▶ **What is needed**: Your answer should be only the lines below from the one with "APR70022.1, APR71310.1 -> LysR substrate binding domain" to the one with "SAM, alpha/beta horseshoe", repeated exactly, ends included.

Records from a data collection:
^^^^^^^^^^^^^^^^

Clusters of the STRING functional association network
Organism: Acinetobacter haemolyticus
Each line gives the genes, then the name.

APR69106.1, APR69107.1, APR69108.1, APR69109.1, APR69110.1 -> DNA modification, and DNA-binding
APR71972.1, APR70899.1, APR70900.1, APR70901.1, APR70902.1, APR70903.1 -> DNA modification, and Integrase, DNA-binding domain
APR71095.1, APR71096.1, AHTJS_12490, APR71098.1, APR71099.1 -> Mixed, incl. Mechanosensitive ion channel MscS, archaea/bacteria type, and DNA strand exchange activity
APR68970.1, APR68971.1, APR69136.1, APR69137.1, APR69138.1, APR69225.1, APR69226.1, APR69342.1, APR69343.1, tetD, APR69369.1, APR69370.1, glnE, AHTJS_03905, yybR_2, APR71892.1, APR69712.1, xerC, APR69772.1, APR69773.1, APR70033.1, APR70034.1, APR70082.1, APR70083.1, APR70085.1, aceI, APR70087.1, APR71917.1, mfd, APR70089.1, azoR, APR70170.1, APR70203.1, APR70204.1, APR70205.1, APR70232.1, APR70344.1, APR70491.1, APR70492.1, APR70493.1, glnD, APR70497.1, ethR, APR70568.1, hxlR, AHTJS_10785, APR71979.1, APR71169.1, APR71170.1, soxR, APR71238.1, APR71239.1, APR71437.1, APR71438.1, APR71685.1, APR71686.1, APR71687.1, APR71688.1, APR71690.1, APR71706.1 -> Mixed, incl. Organic acid transport, and DNA-binding transcription factor activity
APR68970.1, APR68971.1, APR69136.1, APR69137.1, APR69138.1, APR69225.1, APR69226.1, APR69342.1, APR69343.1, tetD, APR69369.1, APR69370.1, AHTJS_03905, yybR_2, APR71892.1, APR69712.1, xerC, APR69772.1, APR69773.1, APR70033.1, APR70034.1, azoR, APR70170.1, APR70203.1, APR70204.1, APR70205.1, APR70232.1, APR70344.1, APR70497.1, ethR, APR70568.1, hxlR, AHTJS_10785, APR71979.1, APR71169.1, APR71170.1, soxR, APR71238.1, APR71239.1, APR71437.1, APR71438.1, APR71685.1, APR71686.1, APR71687.1, APR71688.1, APR71690.1, APR71706.1 -> Mixed, incl. Amino acid transport, and HTH domain AraC-type, conserved site
APR69225.1, APR69226.1, APR69772.1, APR69773.1, azoR, APR70170.1, APR70204.1, APR70205.1, APR70232.1, ethR, APR71169.1, APR71170.1, soxR, APR71238.1, APR71239.1, APR71437.1, APR71438.1, APR71685.1, APR71686.1, APR71687.1, APR71688.1, APR71690.1 -> Mixed, incl. EamA domain, and Tetracyclin repressor-like, C-terminal domain superfamily
APR69225.1, APR69226.1, APR69772.1, APR69773.1, azoR, APR70170.1, APR70204.1, APR70205.1, APR70232.1, ethR, APR71169.1, APR71170.1, soxR, APR71238.1, APR71239.1, APR71437.1, APR71438.1 -> Mixed, incl. L-threonine transmembrane transporter activity, and NTF2-like domain superfamily
APR69772.1, APR69773.1, azoR, APR70170.1, APR70204.1, APR70205.1, APR70232.1, ethR, APR71169.1, APR71170.1, APR71437.1, APR71438.1 -> Mixed, incl. NTF2-like domain superfamily, and Alkylhydroperoxidase AhpD core
azoR, APR70170.1, APR70232.1, ethR, APR71169.1, APR71170.1 -> Mixed, incl. Alkylhydroperoxidase AhpD core, and Sigma-70, region 4
APR69045.1, uvrA, mutM, radA, uvrB, mutS, recX, recA, mutL, nth, polA, uvrC -> DNA repair
APR69225.1, APR69226.1, soxR, APR71238.1, APR71239.1 -> L-threonine transmembrane transporter activity, and RutC-like superfamily
uvrA, radA, uvrB, recX, recA, uvrC -> DNA excision, and DNA recombination and repair protein RecA-like, ATP-binding domain
APR71685.1, APR71686.1, APR71687.1, APR71688.1, APR71690.1 -> Mixed, incl. AraC-like ligand binding domain, and DNA-binding transcription repressor activity
APR68970.1, APR68971.1, APR69136.1, APR69137.1, APR69138.1, APR69342.1, APR69343.1, tetD, APR69369.1, APR69370.1, APR71892.1, APR69712.1, xerC, APR70033.1, APR70034.1, APR70344.1, APR70497.1, APR70568.1, AHTJS_10785, APR71979.1, APR71706.1 -> Mixed, incl. LysE type translocator, and AraC-type arabinose-binding/dimerisation domain
APR69136.1, APR69137.1, APR69138.1, APR71892.1, APR69712.1, xerC, APR70344.1, APR70497.1, APR70568.1, AHTJS_10785, APR71979.1, APR71706.1 -> LysE type translocator, and DNA integration
APR71892.1, APR70344.1, APR70497.1, APR71979.1, APR71706.1 -> LysE type translocator
APR68970.1, APR68971.1, APR69342.1, APR69343.1, APR70033.1, APR70034.1 -> Mixed, incl. Helix_turn_helix gluconate operon transcriptional repressor, and AraC-type arabinose-binding/dimerisation domain
glnE, APR70082.1, APR70083.1, APR70085.1, aceI, APR70087.1, APR71917.1, mfd, APR70089.1, APR70491.1, APR70492.1, APR70493.1, glnD -> Mixed, incl. Tautomerase enzyme, and GlnD PII-uridylyltransferase
APR70082.1, APR70083.1, APR70085.1, aceI, APR71917.1, mfd, APR70089.1 -> Mixed, incl. HIT domain, and UvrB, interaction domain
glnE, APR70087.1, APR70491.1, APR70492.1, APR70493.1, glnD -> Tautomerase enzyme, and GlnD PII-uridylyltransferase
APR68958.1, AHTJS_00230, APR69013.1, APR69014.1, fprA1, APR69069.1, APR69101.1, APR69139.1, APR69550.1, APR69628.1, APR69771.1, APR69783.1, estR, mhpC, APR69824.1, rubA, dmlR_6, AHTJS_05865, APR70022.1, APR70123.1, APR70324.1, APR70325.1, APR70419.1, APR70420.1, APR70553.1, tsaA, fpr_2, APR70560.1, APR71100.1, cmpR_1, APR71310.1, APR71411.1, APR71414.1, APR71415.1, gltR_1, APR71814.1, APR71815.1, APR71816.1, APR71817.1 -> LysR, substrate-binding, and Oxidoreductase activity, acting on iron-sulfur proteins as donors
APR68958.1, AHTJS_00230, APR69013.1, APR69014.1, fprA1, APR69069.1, APR69101.1, APR69139.1, APR69550.1, APR69628.1, APR69771.1, APR69783.1, estR, mhpC, APR69824.1, rubA, dmlR_6, AHTJS_05865, APR70022.1, APR70123.1, APR70324.1, APR70325.1, APR70419.1, APR70420.1, APR70560.1, APR71310.1, APR71411.1, APR71414.1, APR71415.1, gltR_1, APR71814.1, APR71815.1, APR71816.1, APR71817.1 -> LysR substrate binding domain, and Alkane catabolic process
APR68958.1, AHTJS_00230, APR69013.1, APR69014.1, APR69101.1, APR69139.1, APR69550.1, APR69628.1, APR69771.1, APR69783.1, dmlR_6, AHTJS_05865, APR70022.1, APR70123.1, APR70324.1, APR70325.1, APR70419.1, APR70420.1, APR70560.1, APR71310.1, APR71411.1, APR71414.1, APR71415.1, gltR_1 -> LysR substrate binding domain, and Chlorhexidine efflux transporter
APR68958.1, AHTJS_00230, APR69013.1, APR69014.1, APR69101.1, APR69139.1, APR69550.1, APR69628.1, APR69771.1, APR69783.1, dmlR_6, AHTJS_05865, APR70022.1, APR70123.1, APR70560.1, APR71310.1, gltR_1 -> LysR substrate binding domain
APR68958.1, APR69101.1, APR69139.1, APR69550.1, APR69628.1, APR69771.1, APR69783.1, dmlR_6, APR70022.1, APR70123.1, APR70560.1, APR71310.1 -> LysR substrate binding domain
APR68958.1, APR69139.1, APR69628.1, APR69783.1, dmlR_6, APR70022.1, APR71310.1 -> LysR substrate binding domain
APR69045.1, mutM, mutS, mutL, nth, polA -> Base excision repair, and Mismatched DNA binding
fprA1, APR69069.1, estR, mhpC, APR69824.1, rubA -> Mixed, incl. Alkane catabolic process, and Putative zinc- or iron-chelating domain
APR70553.1, tsaA, fpr_2, APR71100.1, cmpR_1 -> ferredoxin-NADP+ reductase activity, and Cellulose binding
APR68968.1, APR71944.1, APR70558.1, APR70559.1, APR70563.1, APR70633.1, APR70634.1, APR71663.1, APR71664.1, APR71665.1, APR71666.1, APR71667.1 -> Mixed, incl. Uncharacterised MFS-type transporter YbfB, and Domain of unknown function DUF2726
APR68968.1, APR71944.1, APR70558.1, APR70559.1, APR70563.1, APR70633.1, APR70634.1 -> Mixed, incl. Uncharacterised MFS-type transporter YbfB, and Electron transporter, transferring electrons within the cyclic electron transport pathway of photosynthesis activity
APR71663.1, APR71664.1, APR71665.1, APR71666.1, APR71667.1 -> Mixed, incl. Domain of unknown function DUF2726, and Radical SAM, alpha/beta horseshoe
APR68947.1, APR68948.1, APR68949.1, APR69503.1, APR69548.1, APR69549.1, APR69552.1, APR69553.1, APR69554.1, APR69646.1, yedI, APR69648.1, AHTJS_04085, APR69826.1, APR69834.1, APR69868.1, APR69869.1, APR69870.1, APR71905.1, APR69871.1, APR69872.1, APR69873.1, APR69874.1, APR70308.1, APR70472.1, APR70473.1, APR70474.1, APR70475.1, APR70476.1, APR70934.1, APR70935.1, APR71042.1, APR71230.1, APR71337.1, APR71338.1, APR71339.1, ada, APR71340.1, APR71342.1, APR71343.1, APR71423.1, APR71425.1, APR71426.1, APR71427.1, APR71522.1, APR71523.1, APR71524.1, APR71546.1 -> Mostly uncharacterized, incl. Glyoxylate and dicarboxylate metabolism, and Inorganic anion transmembrane transporter activity
APR68947.1, APR68948.1, APR68949.1, APR69503.1, APR69548.1, APR69549.1, APR69552.1, APR69553.1, APR69554.1, APR69826.1, APR69834.1, APR69868.1, APR69869.1, APR69870.1, APR71905.1, APR69871.1, APR69872.1, APR69873.1, APR69874.1, APR70308.1, APR70934.1, APR70935.1, APR71042.1, APR71230.1, APR71337.1, APR71338.1, APR71339.1, ada, APR71340.1, APR71342.1, APR71343.1, APR71423.1, APR71425.1, APR71426.1, APR71427.1, APR71522.1, APR71523.1, APR71524.1, APR71546.1 -> Mixed, incl. Glyoxylate and dicarboxylate metabolism, and Inorganic anion transmembrane transporter activity
APR68947.1, APR68948.1, APR68949.1, APR69503.1, APR69548.1, APR69549.1, APR69552.1, APR69553.1, APR69554.1, APR69826.1, APR69834.1, APR70308.1, APR70934.1, APR70935.1, APR71337.1, APR71338.1, APR71339.1, ada, APR71340.1, APR71342.1, APR71343.1, APR71522.1, APR71523.1, APR71524.1 -> Mostly uncharacterized, incl. Chromate transport, and Oxoglutarate/iron-dependent dioxygenase
APR69503.1, APR69826.1, APR69834.1, APR70308.1, APR70934.1, APR70935.1, APR71337.1, APR71338.1, APR71339.1, ada, APR71340.1, APR71342.1, APR71343.1, APR71522.1, APR71523.1, APR71524.1 -> Mostly uncharacterized, incl. Oxoglutarate/iron-dependent dioxygenase, and Chloride transport
APR69503.1, APR69826.1, APR69834.1, APR70308.1, APR70934.1, APR70935.1 -> Mixed, incl. Activator of Hsp90 ATPase homolog 1-like protein, and Thiazole synthase activity
APR71337.1, APR71338.1, APR71339.1, ada, APR71340.1 -> Oxoglutarate/iron-dependent dioxygenase, and methylated-DNA-[protein]-cysteine S-methyltransferase activity
APR69548.1, APR69549.1, APR69552.1, APR69553.1, APR69554.1 -> Chromate transport, and PIN domain
APR69868.1, APR69869.1, APR69870.1, APR71905.1, APR69871.1, APR69872.1, APR69873.1, APR69874.1, APR71042.1, APR71230.1, APR71423.1, APR71425.1, APR71426.1, APR71427.1, APR71546.1 -> Mixed, incl. Phosphoglycolate phosphatase-like, domain 2, and N-acyl-phosphatidylethanolamine-hydrolysing phospholipase D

^^^^^^^^^^^^^^^^

▶ **Written response**:
APR68958.1, APR69139.1, APR69628.1, APR69783.1, dmlR_6, APR70022.1, APR71310.1 -> LysR substrate binding domain
APR69045.1, mutM, mutS, mutL, nth, polA -> Base excision repair, and Mismatched DNA binding
fprA1, APR69069.1, estR, mhpC, APR69824.1, rubA -> Mixed, incl. Alkane catabolic process, and Putative zinc- or iron-chelating domain
APR70553.1, tsaA, fpr_2, APR71100.1, cmpR_1 -> ferredoxin-NADP+ reductase activity, and Cellulose binding
APR68968.1, APR71944.1, APR70558.1, APR70559.1, APR70563.1, APR70633.1, APR70634.1, APR71663.1, APR71664.1, APR71665.1, APR71666.1, APR71667.1 -> Mixed, incl. Uncharacterised MFS-type transporter YbfB, and Domain of unknown function DUF2726
APR68968.1, APR71944.1, APR70558.1, APR70559.1, APR70563.1, APR70633.1, APR70634.1 -> Mixed, incl. Uncharacterised MFS-type transporter YbfB, and Electron transporter, transferring electrons within the cyclic electron transport pathway of photosynthesis activity
APR71663.1, APR71664.1, APR71665.1, APR71666.1, APR71667.1 -> Mixed, incl. Domain of unknown function DUF2726, and Radical SAM, alpha/beta horseshoe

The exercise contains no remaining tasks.